─── Supplied entries ───

Paper: PMC11952963
Gene lists read by software from the paper's tables and supplementary files (Rummagene). Names were converted to human gene symbols, whatever the organism studied; row order is not kept.

Column: euaf042.nxml-Table_3-Nearest_gene
Genes (11): MAPT, PRRX1, PPFIA4, PTK2, KCNN2, GNB4, HSPG2, AKAP6, NEBL, CASQ2, KCND3

Column: euaf042.nxml-Table_4-Gene_name
Genes (18): RNF126, GPHN, CYTH3, PGRMC2, ELP1, UBE4A, SNX24, CASQ2, FMO2, TMEM59L, ZAR1, SPSB3, TRPC1, OCIAD1, ALPK1, GTF2E2, USP8, HNF4G
Paper: PMC2713800
Source: Rummagene, which extracts columns of genes from supplementary tables. Genes are given as human symbols even where the study used another organism, and not in the table's order.

Column: v1.xml-Table_VI-Unnamed_1
Genes (18): TSLP, EDN1, BFSP2, IFNA5, LIPG, GADD45B, IL6, IFNB1, DNAAF10, TNC, CCL17, DUSP1, IL1A, CSF3, SCN9A, PTGS2, TIMP1, IFNA6
Paper: PMC11544916
Gene lists read by software from the paper's tables and supplementary files (Rummagene). Names were converted to human gene symbols, whatever the organism studied; row order is not kept.

Column: cancers-16-03607.nxml-Table_1-Drug
Genes (9): PPARA, PLK1, PLK4, CACNB4, RET, WEE1, DNMT3A, KIT, RPS8

Column: cancers-16-03607.nxml-Table_1-Protein_Target
Genes (6): FLNA, DNMT1, ABL1, CACNB2, SMO, INSR
Paper: PMC11898489
Source: Rummagene, which extracts columns of genes from supplementary tables. Genes are given as human symbols even where the study used another organism, and not in the table's order.

Column: cancers-17-00790.nxml-Table_1-Gene_Name
Genes (7): HIF1A, JUNB, MYC, SOX2, STAT1, TGFB1, TIMP1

───

■ Directions for this task
Your answer should consist of each line of the data above in which the word "Genes" occurs.

■ Completed task
Genes (11): MAPT, PRRX1, PPFIA4, PTK2, KCNN2, GNB4, HSPG2, AKAP6, NEBL, CASQ2, KCND3
Genes (18): RNF126, GPHN, CYTH3, PGRMC2, ELP1, UBE4A, SNX24, CASQ2, FMO2, TMEM59L, ZAR1, SPSB3, TRPC1, OCIAD1, ALPK1, GTF2E2, USP8, HNF4G
Source: Rummagene, which extracts columns of genes from supplementary tables. Genes are given as human symbols even where the study used another organism, and not in the table's order.
Genes (18): TSLP, EDN1, BFSP2, IFNA5, LIPG, GADD45B, IL6, IFNB1, DNAAF10, TNC, CCL17, DUSP1, IL1A, CSF3, SCN9A, PTGS2, TIMP1, IFNA6
Genes (9): PPARA, PLK1, PLK4, CACNB4, RET, WEE1, DNMT3A, KIT, RPS8
Genes (6): FLNA, DNMT1, ABL1, CACNB2, SMO, INSR
Source: Rummagene, which extracts columns of genes from supplementary tables. Genes are given as human symbols even where the study used another organism, and not in the table's order.
Genes (7): HIF1A, JUNB, MYC, SOX2, STAT1, TGFB1, TIMP1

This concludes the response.